What is needed here is a faithful repeat of every entry, with no character changed.
══ SUPPLIED DATA ══
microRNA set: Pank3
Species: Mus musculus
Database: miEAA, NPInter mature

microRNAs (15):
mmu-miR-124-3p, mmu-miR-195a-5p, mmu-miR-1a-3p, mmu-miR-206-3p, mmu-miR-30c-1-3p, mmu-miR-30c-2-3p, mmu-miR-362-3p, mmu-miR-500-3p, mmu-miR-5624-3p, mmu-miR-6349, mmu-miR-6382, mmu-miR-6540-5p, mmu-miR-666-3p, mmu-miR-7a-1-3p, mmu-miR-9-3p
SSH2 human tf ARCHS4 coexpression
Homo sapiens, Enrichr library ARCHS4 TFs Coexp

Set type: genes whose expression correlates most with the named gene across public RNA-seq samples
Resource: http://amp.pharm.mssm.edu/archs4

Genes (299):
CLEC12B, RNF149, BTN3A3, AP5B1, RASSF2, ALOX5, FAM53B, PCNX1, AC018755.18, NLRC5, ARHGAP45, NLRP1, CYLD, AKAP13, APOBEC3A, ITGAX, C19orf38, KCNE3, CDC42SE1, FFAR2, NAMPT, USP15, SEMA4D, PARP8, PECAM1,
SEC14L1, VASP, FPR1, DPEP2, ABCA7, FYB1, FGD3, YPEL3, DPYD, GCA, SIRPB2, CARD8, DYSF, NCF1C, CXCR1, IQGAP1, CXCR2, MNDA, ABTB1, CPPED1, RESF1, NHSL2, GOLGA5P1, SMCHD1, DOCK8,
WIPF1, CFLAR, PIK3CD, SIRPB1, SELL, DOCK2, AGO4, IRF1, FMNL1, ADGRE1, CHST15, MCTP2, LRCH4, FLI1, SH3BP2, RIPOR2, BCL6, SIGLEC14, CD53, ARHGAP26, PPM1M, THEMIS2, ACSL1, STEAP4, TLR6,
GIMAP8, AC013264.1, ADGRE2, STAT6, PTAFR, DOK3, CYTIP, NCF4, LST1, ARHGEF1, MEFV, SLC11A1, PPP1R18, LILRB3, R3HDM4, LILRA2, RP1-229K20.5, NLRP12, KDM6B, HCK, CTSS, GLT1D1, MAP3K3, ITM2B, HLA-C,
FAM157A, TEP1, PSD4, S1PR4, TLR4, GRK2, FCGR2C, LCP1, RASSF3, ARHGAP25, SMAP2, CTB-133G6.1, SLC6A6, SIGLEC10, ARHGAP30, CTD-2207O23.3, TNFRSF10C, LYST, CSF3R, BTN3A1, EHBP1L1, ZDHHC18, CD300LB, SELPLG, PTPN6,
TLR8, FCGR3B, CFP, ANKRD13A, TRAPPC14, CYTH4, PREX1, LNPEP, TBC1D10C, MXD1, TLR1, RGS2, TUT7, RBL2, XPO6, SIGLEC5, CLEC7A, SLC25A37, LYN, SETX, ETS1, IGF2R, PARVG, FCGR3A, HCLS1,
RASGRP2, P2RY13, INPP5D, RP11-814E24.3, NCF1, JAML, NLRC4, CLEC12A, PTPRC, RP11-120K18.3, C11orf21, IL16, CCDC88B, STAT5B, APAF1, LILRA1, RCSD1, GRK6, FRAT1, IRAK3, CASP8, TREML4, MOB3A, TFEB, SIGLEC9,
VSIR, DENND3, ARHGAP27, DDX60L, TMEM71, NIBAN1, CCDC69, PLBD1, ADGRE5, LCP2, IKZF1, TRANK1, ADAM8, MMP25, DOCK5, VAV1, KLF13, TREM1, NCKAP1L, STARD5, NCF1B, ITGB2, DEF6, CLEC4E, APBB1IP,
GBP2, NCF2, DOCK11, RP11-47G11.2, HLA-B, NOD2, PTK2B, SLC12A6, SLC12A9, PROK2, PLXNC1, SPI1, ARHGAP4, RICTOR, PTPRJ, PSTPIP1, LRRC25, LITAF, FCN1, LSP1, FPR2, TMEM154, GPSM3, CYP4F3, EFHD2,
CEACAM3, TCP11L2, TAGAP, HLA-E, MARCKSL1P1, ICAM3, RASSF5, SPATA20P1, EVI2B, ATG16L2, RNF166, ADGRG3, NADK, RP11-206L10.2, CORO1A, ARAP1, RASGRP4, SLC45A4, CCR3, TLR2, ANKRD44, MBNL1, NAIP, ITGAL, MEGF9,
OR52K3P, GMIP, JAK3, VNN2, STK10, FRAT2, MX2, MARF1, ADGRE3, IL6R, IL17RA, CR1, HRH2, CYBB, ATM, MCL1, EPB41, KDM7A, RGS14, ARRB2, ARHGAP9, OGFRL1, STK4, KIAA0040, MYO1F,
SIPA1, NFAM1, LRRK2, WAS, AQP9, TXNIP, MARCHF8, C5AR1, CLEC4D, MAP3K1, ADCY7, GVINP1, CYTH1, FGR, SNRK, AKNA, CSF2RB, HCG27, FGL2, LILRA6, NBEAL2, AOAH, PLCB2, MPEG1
═══
# YOUR RESPONSE:
microRNA set: Pank3
Species: Mus musculus
Database: miEAA, NPInter mature

microRNAs (15):
mmu-miR-124-3p, mmu-miR-195a-5p, mmu-miR-1a-3p, mmu-miR-206-3p, mmu-miR-30c-1-3p, mmu-miR-30c-2-3p, mmu-miR-362-3p, mmu-miR-500-3p, mmu-miR-5624-3p, mmu-miR-6349, mmu-miR-6382, mmu-miR-6540-5p, mmu-miR-666-3p, mmu-miR-7a-1-3p, mmu-miR-9-3p
SSH2 human tf ARCHS4 coexpression
Homo sapiens, Enrichr library ARCHS4 TFs Coexp

Set type: genes whose expression correlates most with the named gene across public RNA-seq samples
Resource: http://amp.pharm.mssm.edu/archs4

Genes (299):
CLEC12B, RNF149, BTN3A3, AP5B1, RASSF2, ALOX5, FAM53B, PCNX1, AC018755.18, NLRC5, ARHGAP45, NLRP1, CYLD, AKAP13, APOBEC3A, ITGAX, C19orf38, KCNE3, CDC42SE1, FFAR2, NAMPT, USP15, SEMA4D, PARP8, PECAM1,
SEC14L1, VASP, FPR1, DPEP2, ABCA7, FYB1, FGD3, YPEL3, DPYD, GCA, SIRPB2, CARD8, DYSF, NCF1C, CXCR1, IQGAP1, CXCR2, MNDA, ABTB1, CPPED1, RESF1, NHSL2, GOLGA5P1, SMCHD1, DOCK8,
WIPF1, CFLAR, PIK3CD, SIRPB1, SELL, DOCK2, AGO4, IRF1, FMNL1, ADGRE1, CHST15, MCTP2, LRCH4, FLI1, SH3BP2, RIPOR2, BCL6, SIGLEC14, CD53, ARHGAP26, PPM1M, THEMIS2, ACSL1, STEAP4, TLR6,
GIMAP8, AC013264.1, ADGRE2, STAT6, PTAFR, DOK3, CYTIP, NCF4, LST1, ARHGEF1, MEFV, SLC11A1, PPP1R18, LILRB3, R3HDM4, LILRA2, RP1-229K20.5, NLRP12, KDM6B, HCK, CTSS, GLT1D1, MAP3K3, ITM2B, HLA-C,
FAM157A, TEP1, PSD4, S1PR4, TLR4, GRK2, FCGR2C, LCP1, RASSF3, ARHGAP25, SMAP2, CTB-133G6.1, SLC6A6, SIGLEC10, ARHGAP30, CTD-2207O23.3, TNFRSF10C, LYST, CSF3R, BTN3A1, EHBP1L1, ZDHHC18, CD300LB, SELPLG, PTPN6,
TLR8, FCGR3B, CFP, ANKRD13A, TRAPPC14, CYTH4, PREX1, LNPEP, TBC1D10C, MXD1, TLR1, RGS2, TUT7, RBL2, XPO6, SIGLEC5, CLEC7A, SLC25A37, LYN, SETX, ETS1, IGF2R, PARVG, FCGR3A, HCLS1,
RASGRP2, P2RY13, INPP5D, RP11-814E24.3, NCF1, JAML, NLRC4, CLEC12A, PTPRC, RP11-120K18.3, C11orf21, IL16, CCDC88B, STAT5B, APAF1, LILRA1, RCSD1, GRK6, FRAT1, IRAK3, CASP8, TREML4, MOB3A, TFEB, SIGLEC9,
VSIR, DENND3, ARHGAP27, DDX60L, TMEM71, NIBAN1, CCDC69, PLBD1, ADGRE5, LCP2, IKZF1, TRANK1, ADAM8, MMP25, DOCK5, VAV1, KLF13, TREM1, NCKAP1L, STARD5, NCF1B, ITGB2, DEF6, CLEC4E, APBB1IP,
GBP2, NCF2, DOCK11, RP11-47G11.2, HLA-B, NOD2, PTK2B, SLC12A6, SLC12A9, PROK2, PLXNC1, SPI1, ARHGAP4, RICTOR, PTPRJ, PSTPIP1, LRRC25, LITAF, FCN1, LSP1, FPR2, TMEM154, GPSM3, CYP4F3, EFHD2,
CEACAM3, TCP11L2, TAGAP, HLA-E, MARCKSL1P1, ICAM3, RASSF5, SPATA20P1, EVI2B, ATG16L2, RNF166, ADGRG3, NADK, RP11-206L10.2, CORO1A, ARAP1, RASGRP4, SLC45A4, CCR3, TLR2, ANKRD44, MBNL1, NAIP, ITGAL, MEGF9,
OR52K3P, GMIP, JAK3, VNN2, STK10, FRAT2, MX2, MARF1, ADGRE3, IL6R, IL17RA, CR1, HRH2, CYBB, ATM, MCL1, EPB41, KDM7A, RGS14, ARRB2, ARHGAP9, OGFRL1, STK4, KIAA0040, MYO1F,
SIPA1, NFAM1, LRRK2, WAS, AQP9, TXNIP, MARCHF8, C5AR1, CLEC4D, MAP3K1, ADCY7, GVINP1, CYTH1, FGR, SNRK, AKNA, CSF2RB, HCG27, FGL2, LILRA6, NBEAL2, AOAH, PLCB2, MPEG1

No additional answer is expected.